Yes, efficiency is the bottom line in our current agricultural system. Not safety, not health, or least of all taste; no, for a corporation that is beholden first to it's shareholders, its all about the quickest way to get to the bottom line. Besides exacerbating obesity, heart disease and diabetes cases, this kind of thinking can only be limited in its long term ability to maintain itself, because it refuses to take a holistic approach to creating goods for the common good. In other words, we know it can't be sustained, and therefore it is not sustainable.
But these mega-companies aren't fully to blame, because this is what our economic system has been set up to do for thirty years or more: build a conflagration of trusts.
Will Obama pull a Teddy Roosevelt and begin a new era of trust-busting? Here's hoping he will, and that he begins with Big Ag.
Last week on The Leonard Lopate Show, when he was asked how taking a harder line on anti-trust law could effect the food industry, Michael Pollan responded:
"It's very significant, actually, because you have more concentration in the food industry than in just about any other industry. Most anti-trust experts say that if 4 [or fewer] companies control 40% or more of a marketplace, it's not competitive. And in food we have that in meatpacking, [where] there are 4 companies that control 85% of the beef, [and in] seed production, fertilizer production... there is this tight little hourglass in the food industry, [which means] lots of farmers, very few buyers, which forces farmers to take prices, they have no control over prices at all. So if indeed we were to push an anti-trust agenda in the food industry, it would be the best thing for farmers and the best thing for consumers."

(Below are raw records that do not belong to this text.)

Phytohormone action > strigolactone > perception and signal transduction > signal modulator (SMXL)
Oryza brachyantha, MapMan bin assignment (PLAZA 5.0)

Identifier: 11.9.2.3
Parent terms: is a Phytohormone action > strigolactone > perception and signal transduction

Genes assigned to this bin (1):
- OB02G24250
# Cornified envelope formation - Macrobrachium rosenbergii (giant freshwater prawn)
KEGG pathway mrj04382
Organism: Macrobrachium rosenbergii (giant freshwater prawn) (Eukaryotes > Animals > other Arthropods > Crustaceans)
Only part of this genome's gene assignments is listed here.
Class: Organismal Systems > Development and regeneration

## Genes
* Spt-I (136848063): (RefSeq) serine palmitoyltransferase 1 isoform X1 [K00654; EC 2.3.1.50]
* lace (136855773): (RefSeq) serine palmitoyltransferase 2 [K00654; EC 2.3.1.50]
* GlcT (136853523): (RefSeq) ceramide glucosyltransferase [K00720; EC 2.4.1.80]
* 136828129: lysosomal acid glucosylceramidase-like [K01201; EC 3.2.1.45]
* 136828130: lysosomal acid glucosylceramidase-like [K01201; EC 3.2.1.45]
* 136832410: LOW QUALITY PROTEIN: lysosomal acid glucosylceramidase-like [K01201; EC 3.2.1.45]
* 136845197: putative glucosylceramidase 3 isoform X1 [K01201; EC 3.2.1.45]
* 136853634: lysosomal acid glucosylceramidase-like [K01201; EC 3.2.1.45]
* 136856572: lysosomal acid glucosylceramidase-like isoform X1 [K01201; EC 3.2.1.45]
* 136834914: furin-like protease 1 [K01349; EC 3.4.21.75]
* 136849290: uncharacterized protein [K01349; EC 3.4.21.75]
* 136856292: furin-like protease kpc-1 [K01349; EC 3.4.21.75]
* 136843678: bleomycin hydrolase [K01372; EC 3.4.22.40]
* 136849856: histidine ammonia-lyase-like isoform X1 [K01745; EC 4.3.1.3]
* 136849857: histidine ammonia-lyase-like [K01745; EC 4.3.1.3]
* Pp2A-29B (136831360): serine/threonine-protein phosphatase 2A regulatory subunit A [K03456]
* tws (136829556): serine/threonine-protein phosphatase 2A regulatory subunit B [K04354]
* mts (136847076): (RefSeq) serine\/threonine-protein phosphatase 2A catalytic subunit beta isoform [K04382; EC 3.1.3.16]
* 136854536: serine\/threonine-protein phosphatase 2A catalytic subunit beta isoform-like [K04382; EC 3.1.3.16]
* Kdsr (136836683): (RefSeq) 3-ketodihydrosphingosine reductase [K04708; EC 1.1.1.102]
* 136831516: hemocyte protein-glutamine gamma-glutamyltransferase-like isoform X1 [K05619; EC 2.3.2.13]
* 136832099: hemocyte protein-glutamine gamma-glutamyltransferase-like [K05619; EC 2.3.2.13]
* 136833453: hemocyte protein-glutamine gamma-glutamyltransferase-like isoform X1 [K05619; EC 2.3.2.13]
* Tg (136841524): (RefSeq) annulin isoform X1 [K05619; EC 2.3.2.13]
* 136837392: claudin [K06087]
* Col4a1 (136847279): collagen type IV alpha [K06237]
* 136847293: collagen type IV alpha [K06237]
* LanA (136829309): laminin, alpha 3/5 [K06240]
* 136849330: long-chain fatty acid transport protein 4-like [K08745; EC 6.2.1.-]
* 136837715: very long chain fatty acid elongase 4-like isoform X1 [K10249; EC 2.3.1.199]
* shot (136847649): dystonin [K10382]
* 136828738: serine/threonine-protein phosphatase 2A regulatory subunit B'' [K11583]
* 136840654: serine/threonine-protein phosphatase 2A regulatory subunit B' [K11584]
* wdb (136842897): serine/threonine-protein phosphatase 2A regulatory subunit B' [K11584]
* 136828642: non-lysosomal glucosylceramidase [K17108; EC 3.2.1.45]
* 136853349: epoxide hydrolase 3-like [K22368; EC 3.3.2.10]
* 136852364: short-chain dehydrogenase/reductase family 9C member 7 [K24425; EC 1.1.1.-]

To this I ask, is this food system not an oligopoly, a market form most at risk for collusion? all the more reason to investigate the mega-firms that form through the process of mergers.
That "hourglass" concept Pollan mentioned comes from William Heffernan and Mary Hendrickson's report Consolidation in the Food and Agriculture System (1999) [PDF], which revealed the "food chain clusters" forming through constant mergers within the food system, and also gave the first comprehensive data on concentration ratios of each firm in the food sector. (An updated version from 2007 is here [PDF].)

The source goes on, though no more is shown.